Matt Edwards's picture

I think you are really off on your assessment here Ed, you are trying to take a finite definition and apply it to a fluid situation / medium.

In this situation she had the shot, it just happened to be across multiple cropped frames, nothing was invented here that was not in the original frames. Yes it is technically a composite, but the final image is in no way dishonest in its content and is very much not on the spectrum of "digital art" in my opinion.

You sound like you are a purist in interpretation, and that is your choice. No reason to be rude to others and impose your opinion in a demeaning way.

Black Z Eddie .'s picture

Ahem, nobody would call a stitched panorama, focus stacking, Brenizer Method, etc, etc composites.

Black Z Eddie .'s picture

I'm pretty brutal with my images. If they don't survive the first round of culling, they are permanently deleted. There's no going back. What's done is done. By Spartan Law! j/k :)

And, tbh, I'm not into photoshopping too much.

Really great job on that image nonetheless. Just not for me, process wise. I hate editing. I hate computers. :D

kate g's picture

I am imagining you going, "This... iisss... SPARTAAA!" *big kick into delete bin*

Black Z Eddie .'s picture

You know it! My favorite movie, evah!

Slightly off topic, about 9 years ago, I created a parody(ish) video with a clip from that movie. Nothing nsfw.

https://www.youtube.com/watch?v=meoAhzDRd3A

kate g's picture

:O poor lil critters. War indeed.

Matt Edwards's picture

Very nice editing, looks very natural and you really captured a lost moment there!

kate g's picture

Thank you Matt! :) That is a perfect way to put it, a lost moment.

Tom Reichner's picture

Kate, I love everything you write! What a wonderful photo you created! And also an excellent article about it.

Thank you

kate g's picture

Thank you so much Tom! <3

Matthew Lacy's picture

When I first saw your photos lined up in photoshop like this, I thought you were going to do a composite akin to Pep Ventosa's "Reconstructed Works" series. While the final result was not what I expected, it does look fantastic.

pepventosa.com/gallery.html?gallery=Reconstructed+Works&folio=The+Photographs&vimeoUserID=&vimeoAlbumID=

Charles Haacker's picture

Thanks for the link. I also liked this "under construction" mosaic as much as the finished work.

kate g's picture

Whoa very cool work. Thank you for sharing his link.

Matthew Lacy's picture

I've been a longtime fan of Ventosa's work in general, especially the "trees in the round" series, but your preliminary steps here reminded me of his other work.

I actually had to do a report on him once for a class in school and through the wonders of the internet managed to get in touch with him.
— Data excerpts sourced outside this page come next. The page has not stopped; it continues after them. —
- Undecaprenyl-diphospho-N-acetylmuramoyl-L-alanyl-D-glutamyl-meso-2,6-diaminopimeloyl-D-alanyl-D-alanine <=> Undecaprenyl-diphospho-N-acetylmuramoyl-(N-acetylglucosamine)-L-alanyl-D-glutamyl-meso-2,6-diaminopimeloyl-D-alanyl-D-alanine. Undecaprenyl-diphospho-N-acetylmuramoyl-L-alanyl-D-glutamyl-meso-2,6-diaminopimeloyl-D-alanyl-D-alanine + UDP-N-acetyl-alpha-D-glucosamine <=> Undecaprenyl-diphospho-N-acetylmuramoyl-(N-acetylglucosamine)-L-alanyl-D-glutamyl-meso-2,6-diaminopimeloyl-D-alanyl-D-alanine + UDP (R05032, EC 2.4.1.227). Catalysed by UDP-N-acetylglucosamine--N-acetylmuramyl-(pentapeptide) pyrophosphoryl-undecaprenol N-acetylglucosamine transferase: LK434_01790.
- alpha,alpha'-Trehalose 6-phosphate <=> D-Glucose. H2O + alpha,alpha'-Trehalose 6-phosphate <=> D-Glucose + D-Glucose 6-phosphate (R00837, EC 3.2.1.122). Catalysed by maltose-6'-phosphate glucosidase: LK434_06345, LK434_10000.
- Cellobiose <=> D-Glucose. Cellobiose + H2O <=> 2 D-Glucose (R00306, EC 3.2.1.21). Catalysed by beta-glucosidase: LK434_08555; beta-glucosidase: LK434_07125.
- Cellodextrin <=> Cellobiose. Cellodextrin + (n-2) H2O <=> (n-2) D-Glucose + Cellobiose (R02887, EC 3.2.1.21). Catalysed by beta-glucosidase: LK434_08555; beta-glucosidase: LK434_07125.
- beta-D-Glucoside <=> D-Glucose. beta-D-Glucoside + H2O <=> D-Glucose + ROH (R03527, EC 3.2.1.21). Catalysed by beta-glucosidase: LK434_08555; beta-glucosidase: LK434_07125.
- Nicotinate D-ribonucleotide <=> Nicotinate. Nicotinate D-ribonucleotide + Diphosphate + ADP + Orthophosphate <=> Nicotinate + 5-Phospho-alpha-D-ribose 1-diphosphate + ATP + H2O + H+ (R01724, EC 6.3.4.21). Catalysed by nicotinate phosphoribosyltransferase: LK434_03920.
- Nicotinate D-ribonucleoside <=> Nicotinate. Nicotinate D-ribonucleoside + Orthophosphate <=> Nicotinate + alpha-D-Ribose 1-phosphate + H+ (R02295, EC 2.4.2.1). Catalysed by purine-nucleoside phosphorylase: LK434_06395; purine-nucleoside phosphorylase: deoD.
- NAD+ <=> NADP+. ATP + NAD+ <=> ADP + NADP+ (R00104, EC 2.7.1.23). Catalysed by NAD+ kinase: LK434_02485.
- dGDP <=> dGTP. dGTP + Pyruvate <=> dGDP + Phosphoenolpyruvate (R01858, EC 2.7.1.40). Catalysed by pyruvate kinase: pyk.
- dGDP <=> dGMP. ATP + dGMP <=> ADP + dGDP (R02090, EC 2.7.4.8). Catalysed by guanylate kinase: gmk.
- dCDP <=> dCMP. ATP + dCMP <=> ADP + dCDP (R01665, EC 2.7.4.25). Catalysed by CMP/dCMP kinase: cmk.
- L-Alanine <=> D-Alanine (R00401, EC 5.1.1.1). Catalysed by alanine racemase: alr (LK434_09145).
- L-Citrulline <=> L-Arginine. L-Arginine + H2O <=> L-Citrulline + Ammonia (R00552, EC 3.5.3.6). Catalysed by arginine deiminase: arcA (LK434_01715).
- Pyridoxamine phosphate <=> Pyridoxamine. ATP + Pyridoxamine <=> ADP + Pyridoxamine phosphate (R02493, EC 2.7.1.35). Catalysed by pyridoxine kinase: LK434_08190.
- O-Phospho-L-serine <=> L-Cysteine. O-Phospho-L-serine + Hydrogen sulfide <=> L-Cysteine + Orthophosphate (R07274, EC 2.5.1.47). Catalysed by cysteine synthase: cysK.
- Thymine <=> Thymidine. Thymidine + Orthophosphate <=> Thymine + 2-Deoxy-D-ribose 1-phosphate (R01570, EC 2.4.2.2). Catalysed by pyrimidine-nucleoside phosphorylase: LK434_07000.
- dTTP <=> dTMP. dTTP + H2O <=> dTMP + Diphosphate (R11323, EC 3.6.1.-). Catalysed by nucleoside triphosphate pyrophosphatase: LK434_03950.
- Biotin <=> Biotinyl-5'-AMP. ATP + Biotin <=> Diphosphate + Biotinyl-5'-AMP (R01074, EC 6.3.4.15). Catalysed by BirA family transcriptional regulator, biotin operon repressor / biotin---[acetyl-CoA-carboxylase] ligase: LK434_01095.
- Biotinyl-5'-AMP <=> Holo-[carboxylase]. Biotinyl-5'-AMP + Apo-[carboxylase] <=> AMP + Holo-[carboxylase] (R05145, EC 6.3.4.15). Catalysed by BirA family transcriptional regulator, biotin operon repressor / biotin---[acetyl-CoA-carboxylase] ligase: LK434_01095.
- Tetrahydrobiopterin <=> 7,8-Dihydrobiopterin. Tetrahydrobiopterin + NADP+ <=> 7,8-Dihydrobiopterin + NADPH + H+ (R11765, EC 1.5.1.3). Catalysed by dihydrofolate reductase: LK434_03180.
- Naringenin <=> Naringenin 7-O-beta-D-glucoside. Naringenin 7-O-beta-D-glucoside + H2O <=> Naringenin + beta-D-Glucose (R13081, EC 3.2.1.21). Catalysed by beta-glucosidase: LK434_08555; beta-glucosidase: LK434_07125.
- (S)-4-Hydroxymandelonitrile <=> Dhurrin. Dhurrin + H2O <=> (S)-4-Hydroxymandelonitrile + beta-D-Glucose (R10035, EC 3.2.1.21). Catalysed by beta-glucosidase: LK434_08555; beta-glucosidase: LK434_07125.
- Galactosylceramide <=> Sulfatide. Sulfatide + H2O <=> Galactosylceramide + Sulfate (R04856, EC 3.1.6.1). Catalysed by arylsulfatase: LK434_01995, LK434_06575.
- (GalNAc)2 (GlcA)1 (S)2 <=> DWA-2. G12336 + H2O <=> DWA-2 + N-Acetylgalactosamine 4-sulfate (R07825, EC 3.2.1.35). Catalysed by hyaluronoglucosaminidase: LK434_07695, LK434_09760.
- Propanoate <=> Propanoyl phosphate. ATP + Propanoate <=> ADP + Propanoyl phosphate (R01353, EC 2.7.2.1). Catalysed by acetate kinase: LK434_04805.
- D-Galactosamine 6-phosphate <=> D-Tagatose 6-phosphate. D-Galactosamine 6-phosphate + H2O <=> D-Tagatose 6-phosphate + Ammonia (R08365, EC 3.5.99.-). Catalysed by D-galactosamine 6-phosphate deaminase/isomerase: LK434_06670.
- D-Tagatose 6-phosphate <=> D-Tagatose 1,6-bisphosphate. D-Tagatose 6-phosphate + ATP <=> D-Tagatose 1,6-bisphosphate + ADP (R03236, EC 2.7.1.11, 2.7.1.144). Catalysed by tagatose 6-phosphate kinase: LK434_06545; ATP-dependent phosphofructokinase / diphosphate-dependent phosphofructokinase: LK434_04340, LK434_09310.
- D-Tagatose 1,6-bisphosphate <=> D-Glyceraldehyde 3-phosphate. D-Tagatose 1,6-bisphosphate <=> Glycerone phosphate + D-Glyceraldehyde 3-phosphate (R01069, EC 4.1.2.40). Catalysed by tagatose 1,6-diphosphate aldolase GatY/KbaY: LK434_06535.
- 3,4-Dihydroxymandelaldehyde <=> 3,4-Dihydroxyphenylethyleneglycol. 3,4-Dihydroxyphenylethyleneglycol + NAD+ <=> 3,4-Dihydroxymandelaldehyde + NADH + H+ (R04880, EC 1.1.1.1). Catalysed by alcohol dehydrogenase: LK434_05730; acetaldehyde dehydrogenase / alcohol dehydrogenase: adhE.
- 3'-Phosphoadenylyl sulfate <=> Adenylyl sulfate. 3'-Phosphoadenylyl sulfate + H2O <=> Adenylyl sulfate + Orthophosphate (R00508, EC 3.1.3.7). Catalysed by bifunctional oligoribonuclease and PAP phosphatase NrnA: LK434_02195.
- UDP-L-arabinose <=> UDP-L-arabinofuranose (R09009, EC 5.4.99.9). Catalysed by UDP-galactopyranose mutase: glf.
- Lactose <=> alpha-D-Glucose + D-Galactose. Lactose + H2O <=> alpha-D-Glucose + D-Galactose (R01678, EC 3.2.1.23). Catalysed by beta-galactosidase: LK434_08275.
- Lactose 6'-phosphate <=> D-Galactose 6-phosphate. Lactose 6'-phosphate + H2O <=> beta-D-Glucose + D-Galactose 6-phosphate (R03256, EC 3.2.1.85). Catalysed by 6-phospho-beta-galactosidase: lacG (LK434_06565).
- D-Galactose 6-phosphate <=> D-Tagatose 6-phosphate (R03240, EC 5.3.1.26). Catalysed by galactose-6-phosphate isomerase: lacB (LK434_06555), lacA (LK434_06560).
- sn-Glycerol 3-phosphate <=> Glycerone phosphate. sn-Glycerol 3-phosphate + NAD+ <=> Glycerone phosphate + NADH + H+ (R00842, EC 1.1.1.94). Catalysed by glycerol-3-phosphate dehydrogenase (NAD(P)+): LK434_03375.
- sn-Glycerol 3-phosphate <=> Glycerone phosphate. sn-Glycerol 3-phosphate + NADP+ <=> Glycerone phosphate + NADPH + H+ (R00844, EC 1.1.1.94). Catalysed by glycerol-3-phosphate dehydrogenase (NAD(P)+): LK434_03375.
- sn-Glycerol 3-phosphate <=> Glycerol. ATP + Glycerol <=> ADP + sn-Glycerol 3-phosphate (R00847, EC 2.7.1.30). Catalysed by glycerol kinase: glpK (LK434_07140), glpK (LK434_09020).
- sn-Glycerol 3-phosphate <=> Glycerone phosphate. sn-Glycerol 3-phosphate + FAD <=> Glycerone phosphate + FADH2 (R00848, EC 1.1.5.3). Catalysed by glycerol-3-phosphate dehydrogenase: LK434_02100.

He was very obliging and helped me as I needed it.

William Salopek's picture

Great work Kate. Beautiful. I'd have to say though that no matter what the dictionary says, I don't agree that the composite can be called a "photograph".

The average/reasonable person, I believe, would think a "photograph" is a single frame of a real subject that existed in a single moment.

Of course calling that composite image "art" is just fine, but calling it "photograph" is very misleading, IMHO.

We live in a world where truth and fact is quite often questioned. Where people say words that are technically correct but absolutely used in ways to mislead (advertisers and politicians especially).

I think we all have to be extra careful to understand how our words might/will be interpreted by others, so as to prevent misunderstandings, which over time and depending on the subject matter can lead to big troubles that we didn't see coming, both on small and large scales.